▸ Data excerpts
formaldehyde transport via diffusion (extracellular to periplasm) | formaldehyde [extracellular space] <=> formaldehyde [periplasm] | several | - | MILNIBAC_01877 or MILNIBAC_01260 or MILNIBAC_00738 or MILNIBAC_04286 | -
copper (Cu+2) transport via diffusion (extracellular to periplasm) | copper(2+) [extracellular space] <=> copper(2+) [periplasm] | several | - | MILNIBAC_00738 or MILNIBAC_04286 or MILNIBAC_01877 or MILNIBAC_01260 | -
chloride (Cl-1) transport via diffusion (extracellular to periplasm) | chloride [extracellular space] <=> chloride [periplasm] | several | - | MILNIBAC_01877 or MILNIBAC_01260 or MILNIBAC_00738 or MILNIBAC_04286 | -
D-cysteine transport via diffusion (extracellular to periplasm) | D-cysteine zwitterion [extracellular space] <=> D-cysteine zwitterion [periplasm] | several | - | MILNIBAC_01877 or MILNIBAC_01260 or MILNIBAC_00738 or MILNIBAC_04286 | -
GMP transport via diffusion (extracellular to periplasm) | guanosine 5'-monophosphate(2-) [extracellular space] <=> guanosine 5'-monophosphate(2-) [periplasm] | several | - | MILNIBAC_04286 or MILNIBAC_01877 or MILNIBAC_01260 or MILNIBAC_00738 | -
IMP transport via diffusion (extracellular to periplasm) | IMP(2-) [extracellular space] <=> IMP(2-) [periplasm] | several | - | MILNIBAC_01877 or MILNIBAC_01260 or MILNIBAC_00738 or MILNIBAC_04286 | -
glycero-3-phospho-1-inositol transport via diffusion (extracellular to periplasm) | 1-(sn-glycero-3-O-phosphonato)-1D-myo-inositol [extracellular space] <=> 1-(sn-glycero-3-O-phosphonato)-1D-myo-inositol [periplasm] | several | - | MILNIBAC_01877 or MILNIBAC_01260 or MILNIBAC_00738 or MILNIBAC_04286 | -
glycerophoglycerol transport via diffusion (extracellular to periplasm) | sn-glycero-3-phosphoglycerol(1-) [extracellular space] <=> sn-glycero-3-phosphoglycerol(1-) [periplasm] | several | - | MILNIBAC_01877 or MILNIBAC_01260 or MILNIBAC_00738 or MILNIBAC_04286 | -
glycero-3-phosphoethanolamine transport via diffusion (extracellular to periplasm) | glycerophosphatidylethanolamine [extracellular space] <=> glycerophosphatidylethanolamine [periplasm] | several | - | MILNIBAC_01260 or MILNIBAC_00738 or MILNIBAC_04286 or MILNIBAC_01877 | -
glycero-3-phosphocholine transport via diffusion (extracellular to periplasm) | choline alfoscerate [extracellular space] <=> choline alfoscerate [periplasm] | several | - | MILNIBAC_01877 or MILNIBAC_01260 or MILNIBAC_00738 or MILNIBAC_04286 | -
UMP transport via diffusion (extracellular to periplasm) | uridine 5'-monophosphate(2-) [extracellular space] <=> uridine 5'-monophosphate(2-) [periplasm] | several | - | MILNIBAC_01260 or MILNIBAC_00738 or MILNIBAC_04286 or MILNIBAC_01877 | -
D-glucose 1-phosphate transport via diffusion | D-glucopyranose 1-phosphate(2-) [extracellular space] <=> D-glucopyranose 1-phosphate(2-) [periplasm] | several | - | MILNIBAC_01877 or MILNIBAC_01260 or MILNIBAC_00738 or MILNIBAC_04286 | -
shikimate transport via diffusion (extracellular to periplasm) | shikimate [extracellular space] <=> shikimate [periplasm] | several | - | MILNIBAC_01877 or MILNIBAC_01260 or MILNIBAC_00738 or MILNIBAC_04286 | -
Manganese (Mn+2) transport via diffusion (extracellular to periplasm) | manganese(2+) [extracellular space] <=> manganese(2+) [periplasm] | several | - | MILNIBAC_01877 or MILNIBAC_01260 or MILNIBAC_00738 or MILNIBAC_04286 | -
D-galactose 1-phosphate transport via diffusion (extracellular to periplasm) | alpha-D-galactose 1-phosphate(2-) [extracellular space] <=> alpha-D-galactose 1-phosphate(2-) [periplasm] | several | - | MILNIBAC_01877 or MILNIBAC_01260 or MILNIBAC_00738 or MILNIBAC_04286 | -
superoxide anion transport via diffusion (extracellular to periplasm) | superoxide [extracellular space] <=> superoxide [periplasm] | several | - | MILNIBAC_00738 or MILNIBAC_04286 or MILNIBAC_01877 or MILNIBAC_01260 | -
L-homoserine transport via diffusion (extracellular to periplasm) | L-homoserine [extracellular space] <=> L-homoserine [periplasm] | several | - | MILNIBAC_01877 or MILNIBAC_01260 or MILNIBAC_00738 or MILNIBAC_04286 | -
SO2 transport via diffusion (extracellular to periplasm) | sulfur dioxide [extracellular space] <=> sulfur dioxide [periplasm] | several | - | MILNIBAC_01877 or MILNIBAC_01260 or MILNIBAC_00738 or MILNIBAC_04286 | -
dAMP transport via diffusion (extracellular to periplasm) | 2'-deoxyadenosine 5'-monophosphate(2-) [extracellular space] <=> 2'-deoxyadenosine 5'-monophosphate(2-) [periplasm] | several | - | MILNIBAC_01877 or MILNIBAC_01260 or MILNIBAC_00738 or MILNIBAC_04286 | -
dCMP transport via diffusion (extracellular to periplasm) | 2'-deoxycytosine 5'-monophosphate(2-) [extracellular space] <=> 2'-deoxycytosine 5'-monophosphate(2-) [periplasm] | several | - | MILNIBAC_01877 or MILNIBAC_01260 or MILNIBAC_00738 or MILNIBAC_04286 | -
dGMP transport via diffusion (extracellular to periplasm) | 2'-deoxyguanosine 5'-monophosphate(2-) [extracellular space] <=> 2'-deoxyguanosine 5'-monophosphate(2-) [periplasm] | several | - | MILNIBAC_01877 or MILNIBAC_01260 or MILNIBAC_00738 or MILNIBAC_04286 | -
dTMP transport via diffusion (extracellular to periplasm) | dTMP(2-) [extracellular space] <=> dTMP(2-) [periplasm] | several | - | MILNIBAC_01877 or MILNIBAC_01260 or MILNIBAC_00738 or MILNIBAC_04286 | -
O-Acetyl-L-serine transport via diffusion (extracellular to periplasm) | O-acetyl-L-serine [extracellular space] <=> O-acetyl-L-serine [periplasm] | several | - | MILNIBAC_00738 or MILNIBAC_04286 or MILNIBAC_01877 or MILNIBAC_01260 | -
D-alanyl-D-alanine (DalaDala) transport via diffusion (extracellular to periplasm) | D-alanyl-D-alanine zwitterion [extracellular space] <=> D-alanyl-D-alanine zwitterion [periplasm] | several | - | MILNIBAC_01877 or MILNIBAC_01260 or MILNIBAC_00738 or MILNIBAC_04286 | -
Malate transport via diffusion (extracellular to periplasm) | (S)-malate(2-) [extracellular space] <=> (S)-malate(2-) [periplasm] | several | - | MILNIBAC_01877 or MILNIBAC_01260 or MILNIBAC_00738 or MILNIBAC_04286 | -
nitrate transport via diffusion (extracellular to periplasm) | nitrate [extracellular space] <=> nitrate [periplasm] | several | - | MILNIBAC_00738 or MILNIBAC_01877 or MILNIBAC_01260 or MILNIBAC_04286 | -
ribose transport via diffusion (extracellular to periplasm) | D-ribofuranose [extracellular space] <=> D-ribofuranose [periplasm] | several | - | MILNIBAC_01877 or MILNIBAC_01260 or MILNIBAC_00738 or MILNIBAC_04286 | -
Thiamine transport via diffusion (extracellular to periplasm) | thiamine(1+) [extracellular space] <=> thiamine(1+) [periplasm] | several | - | MILNIBAC_01877 or MILNIBAC_01260 or MILNIBAC_00738 or MILNIBAC_04286 | -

▸ Task details
The stretch of entries above that starts with the line containing "chloride (Cl-1) transport" and goes on through the line containing "IMP transport via" is to be transcribed exactly, and no other line is to be transcribed.

▸ Problem solution
chloride (Cl-1) transport via diffusion (extracellular to periplasm) | chloride [extracellular space] <=> chloride [periplasm] | several | - | MILNIBAC_01877 or MILNIBAC_01260 or MILNIBAC_00738 or MILNIBAC_04286 | -
D-cysteine transport via diffusion (extracellular to periplasm) | D-cysteine zwitterion [extracellular space] <=> D-cysteine zwitterion [periplasm] | several | - | MILNIBAC_01877 or MILNIBAC_01260 or MILNIBAC_00738 or MILNIBAC_04286 | -
GMP transport via diffusion (extracellular to periplasm) | guanosine 5'-monophosphate(2-) [extracellular space] <=> guanosine 5'-monophosphate(2-) [periplasm] | several | - | MILNIBAC_04286 or MILNIBAC_01877 or MILNIBAC_01260 or MILNIBAC_00738 | -
IMP transport via diffusion (extracellular to periplasm) | IMP(2-) [extracellular space] <=> IMP(2-) [periplasm] | several | - | MILNIBAC_01877 or MILNIBAC_01260 or MILNIBAC_00738 or MILNIBAC_04286 | -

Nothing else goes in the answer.